Exercise - Using the entries that follow, write out the line containing "- MNXM5 + H2O", the line containing "- MNXM1 + MNXM1105937 + MNXM736685", and every line between them, exactly and nothing else.

═══ Records for the exercise

- MNXM1 + H2O + MNXM625 -> MNXM729302 + MNXM935 in the cytosol_13. MNXR97076_c13, encoded by HLV40_RS05510 or HLV40_RS05635 or HLV40_RS06410 or HLV40_RS09320 or HLV40_RS10240 or HLV40_RS10580 or HLV40_RS10865 or HLV40_RS14910 or HLV40_RS15030 or HLV40_RS15105.
- MNXM3 + MNXM729302 + MNXM88512 -> MNXM1 + MNXM40333 + MNXM9 + MNXM88510 in the cytosol_13. MNXR100252_c13, encoded by HLV40_RS10810.
- MNXM1 + MNXM730546 -> MNXM13 + MNXM357 in the cytosol_13. MNXR151808_c13, encoded by HLV40_RS00235 or HLV40_RS03530 or HLV40_RS04580 or HLV40_RS05375 or HLV40_RS09930 or HLV40_RS10285 or HLV40_RS11035 or HLV40_RS11535 or HLV40_RS12360 or HLV40_RS14380.
- H2O + MNXM735438 + MNXM357 -> MNXM732620 + MNXM729302 + MNXM1057 in the cytosol_13. MNXR95082_c13, encoded by HLV40_RS00235 or HLV40_RS03530 or HLV40_RS04580 or HLV40_RS05375 or HLV40_RS09930 or HLV40_RS10285 or HLV40_RS11035 or HLV40_RS11535 or HLV40_RS12360 or HLV40_RS14380.
- H2O + MNXM8 + MNXM1057 -> 2 MNXM1 + MNXM10 + MNXM732179 in the cytosol_13. MNXR149018_c13, encoded by HLV40_RS00235 or HLV40_RS03530 or HLV40_RS04580 or HLV40_RS05375 or HLV40_RS09930 or HLV40_RS10285 or HLV40_RS11035 or HLV40_RS11535 or HLV40_RS12360 or HLV40_RS14380.
- MNXM1 + MNXM10 + MNXM232 -> MNXM8 + MNXM191 in the cytosol_13. MNXR101872_c13, encoded by HLV40_RS06840.
- MNXM732398 + MNXM191 -> H2O + MNXM107 + MNXM232 in the cytosol_13. MNXR137041_c13, encoded by HLV40_RS09705.
- 2 MNXM1 + MNXM107 + MNXM5156 -> H2O + MNXM1107903 + MNXM5155 in the cytosol_13. MNXR191216_c13, encoded by HLV40_RS12480.
- 2 MNXM1 + MNXM107 + MNXM734754 -> H2O + MNXM1107903 + MNXM731170 in the cytosol_13. MNXR135075_c13, encoded by HLV40_RS04640.
- 2 MNXM1 + MNXM107 + MNXM731962 -> H2O + MNXM731953 + MNXM1107903 in the cytosol_13. rxn90093_c13, no gene assigned.
- MNXM731835 + 2 MNXM731953 -> 2 MNXM1 + MNXM23 + 2 MNXM731962 in the cytosol_13. MNXR151783_c13, encoded by HLV40_RS03995 or HLV40_RS09940.
- MNXM1 + MNXM738702 + MNXM1562 -> MNXM5 + MNXM4041 in the cytosol_13. MNXR107738_c13, encoded by HLV40_RS00235 or HLV40_RS03530 or HLV40_RS04580 or HLV40_RS04620 or HLV40_RS09930 or HLV40_RS11035 or HLV40_RS11535.
- MNXM5 + H2O + MNXM422 -> 2 MNXM1 + MNXM738702 + MNXM192 in the cytosol_13. MNXR94991_c13, encoded by HLV40_RS08500 or HLV40_RS15610.
- MNXM1107769 + MNXM192 -> H2O + MNXM56612 in the cytosol_13. MNXR95133_c13_r, encoded by HLV40_RS01820.
- H2O + MNXM56612 -> MNXM1107769 + MNXM192 in the cytosol_13. MNXR95133_c13, no gene assigned.
- MNXM3 + MNXM1107769 + MNXM90878 -> MNXM1 + MNXM11 + MNXM728294 + MNXM741222 in the cytosol_13. MNXR145213_c13, encoded by HLV40_RS10540 or HLV40_RS11155.
- MNXM1 + MNXM11 + MNXM728294 + MNXM741178 -> MNXM3 + MNXM1107821 + MNXM90665 in the cytosol_13. MNXR153029_c13_r, encoded by HLV40_RS09455.
- H2O + MNXM1107821 -> MNXM729302 + MNXM1108206 in the cytosol_13. MNXR192440_c13, no gene assigned.
- H2O + MNXM735438 + MNXM1108206 -> MNXM732620 + MNXM729302 + MNXM46 in the cytosol_13. MNXR154806_c13, encoded by HLV40_RS05170 or HLV40_RS13635.
- MNXM46 + MNXM696 -> MNXM1108206 + MNXM737312 in the cytosol_13. MNXR147400_c13, encoded by HLV40_RS05560.
- MNXM3 + MNXM1108206 -> MNXM40333 + MNXM1177 in the cytosol_13. MNXR96085_c13, encoded by HLV40_RS13170.
- MNXM40333 + MNXM1177 -> MNXM3 + MNXM1108206 in the cytosol_13. MNXR96085_c13_r, encoded by HLV40_RS01860.
- MNXM735438 + MNXM1108206 -> MNXM1 + MNXM732620 + MNXM599 in the cytosol_13. MNXR96094_c13, encoded by HLV40_RS11745.
- MNXM1 + MNXM1105937 + MNXM736685 -> MNXM1105762 + MNXM1107851 in the cytosol_13. MNXR192041_c13, encoded by HLV40_RS03695 or HLV40_RS06530.
- MNXM1105762 + MNXM1104717 -> MNXM1 + MNXM1105937 + MNXM1103616 in the cytosol_13. MNXR192173_c13_r, encoded by HLV40_RS00235 or HLV40_RS03530 or HLV40_RS04555 or HLV40_RS04580 or HLV40_RS05375 or HLV40_RS09930 or HLV40_RS10285 or HLV40_RS10705 or HLV40_RS11035 or HLV40_RS11535 or HLV40_RS12360 or HLV40_RS14380 or HLV40_RS15635.
- MNXM1 + MNXM1105937 + MNXM1104535 -> MNXM1105762 + MNXM1104459 in the cytosol_13. MNXR192635_c13, encoded by HLV40_RS08605.
- MNXM3 + MNXM60 + MNXM1104459 -> MNXM1 + MNXM40333 + MNXM9 + MNXM1137668 in the cytosol_13. MNXR195395_c13, encoded by HLV40_RS00955.
- H2O + MNXM1137668 -> MNXM1104235 in the cytosol_13. MNXR195397_c13_r, encoded by HLV40_RS04575.
- MNXM1104235 -> MNXM1104266 + MNXM729595 in the cytosol_13. MNXR145225_c13, encoded by HLV40_RS14080.
- MNXM1104266 + MNXM840 -> MNXM1 + MNXM727276 + MNXM2023 in the cytosol_13. MNXR110695_c13, encoded by HLV40_RS06635.
- MNXM1 + MNXM738702 + MNXM1103496 -> MNXM5 + MNXM716 in the cytosol_13. MNXR107872_c13, encoded by HLV40_RS01860.
- MNXM5 + MNXM727276 + MNXM858 -> MNXM1 + MNXM738702 + MNXM406 in the cytosol_13. MNXR107366_c13, encoded by HLV40_RS12370.
- MNXM1 + MNXM738702 + MNXM1103847 -> MNXM5 + MNXM734 in the cytosol_13. MNXR173045_c13, no gene assigned.
- MNXM5 + MNXM684 -> 2 MNXM1 + MNXM738702 + MNXM911 in the cytosol_13. MNXR94711_c13, encoded by HLV40_RS13005.
- MNXM1 + MNXM738702 + MNXM1107985 -> MNXM5 + MNXM735341 in the cytosol_13. MNXR107916_c13, no gene assigned.
- MNXM5 + MNXM1118 -> MNXM1 + MNXM738702 + MNXM732880 in the cytosol_13. MNXR147598_c13, encoded by HLV40_RS01820.
- MNXM1 + MNXM1037 -> MNXM13 + MNXM1895 in the cytosol_13. MNXR102132_c13, encoded by HLV40_RS03070 or HLV40_RS10290 or HLV40_RS10700 or HLV40_RS10910 or HLV40_RS11025.
- H2O + MNXM8 + MNXM1895 -> 2 MNXM1 + MNXM10 + MNXM1312 in the cytosol_13. MNXR100083_c13, encoded by HLV40_RS16155.
- MNXM1 + MNXM10 + MNXM2178 -> MNXM8 + MNXM558 in the cytosol_13. MNXR101876_c13, no gene assigned.
- MNXM558 + MNXM1102072 -> MNXM1 + MNXM1102167 + MNXM223 in the cytosol_13. MNXR190670_c13, encoded by HLV40_RS02505 or HLV40_RS03510 or HLV40_RS03515 or HLV40_RS08195 or HLV40_RS11550 or HLV40_RS15560.
- MNXM1102167 + MNXM739345 -> MNXM1102072 + MNXM2152 in the cytosol_13. MNXR149828_c13_r, encoded by HLV40_RS03220 or HLV40_RS06290 or HLV40_RS15560 or HLV40_RS15865.
- MNXM1102072 + MNXM6792 -> MNXM1102167 + MNXM1094083 in the cytosol_13. MNXR110921_c13, encoded by HLV40_RS11865.
- MNXM1102167 + MNXM739987 -> MNXM1102072 + MNXM741386 in the cytosol_13. MNXR146260_c13_r, encoded by HLV40_RS09885 or HLV40_RS11740.
- MNXM1102072 + MNXM414 -> MNXM1 + MNXM1102167 + MNXM2152 in the cytosol_13. MNXR110922_c13, encoded by HLV40_RS15030.
- MNXM1102167 + MNXM92449 -> MNXM1102072 + MNXM92324 in the cytosol_13. MNXR108440_c13_r, encoded by HLV40_RS09385.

══════

Result -
- MNXM5 + H2O + MNXM422 -> 2 MNXM1 + MNXM738702 + MNXM192 in the cytosol_13. MNXR94991_c13, encoded by HLV40_RS08500 or HLV40_RS15610.
- MNXM1107769 + MNXM192 -> H2O + MNXM56612 in the cytosol_13. MNXR95133_c13_r, encoded by HLV40_RS01820.
- H2O + MNXM56612 -> MNXM1107769 + MNXM192 in the cytosol_13. MNXR95133_c13, no gene assigned.
- MNXM3 + MNXM1107769 + MNXM90878 -> MNXM1 + MNXM11 + MNXM728294 + MNXM741222 in the cytosol_13. MNXR145213_c13, encoded by HLV40_RS10540 or HLV40_RS11155.
- MNXM1 + MNXM11 + MNXM728294 + MNXM741178 -> MNXM3 + MNXM1107821 + MNXM90665 in the cytosol_13. MNXR153029_c13_r, encoded by HLV40_RS09455.
- H2O + MNXM1107821 -> MNXM729302 + MNXM1108206 in the cytosol_13. MNXR192440_c13, no gene assigned.
- H2O + MNXM735438 + MNXM1108206 -> MNXM732620 + MNXM729302 + MNXM46 in the cytosol_13. MNXR154806_c13, encoded by HLV40_RS05170 or HLV40_RS13635.
- MNXM46 + MNXM696 -> MNXM1108206 + MNXM737312 in the cytosol_13. MNXR147400_c13, encoded by HLV40_RS05560.
- MNXM3 + MNXM1108206 -> MNXM40333 + MNXM1177 in the cytosol_13. MNXR96085_c13, encoded by HLV40_RS13170.
- MNXM40333 + MNXM1177 -> MNXM3 + MNXM1108206 in the cytosol_13. MNXR96085_c13_r, encoded by HLV40_RS01860.
- MNXM735438 + MNXM1108206 -> MNXM1 + MNXM732620 + MNXM599 in the cytosol_13. MNXR96094_c13, encoded by HLV40_RS11745.
- MNXM1 + MNXM1105937 + MNXM736685 -> MNXM1105762 + MNXM1107851 in the cytosol_13. MNXR192041_c13, encoded by HLV40_RS03695 or HLV40_RS06530.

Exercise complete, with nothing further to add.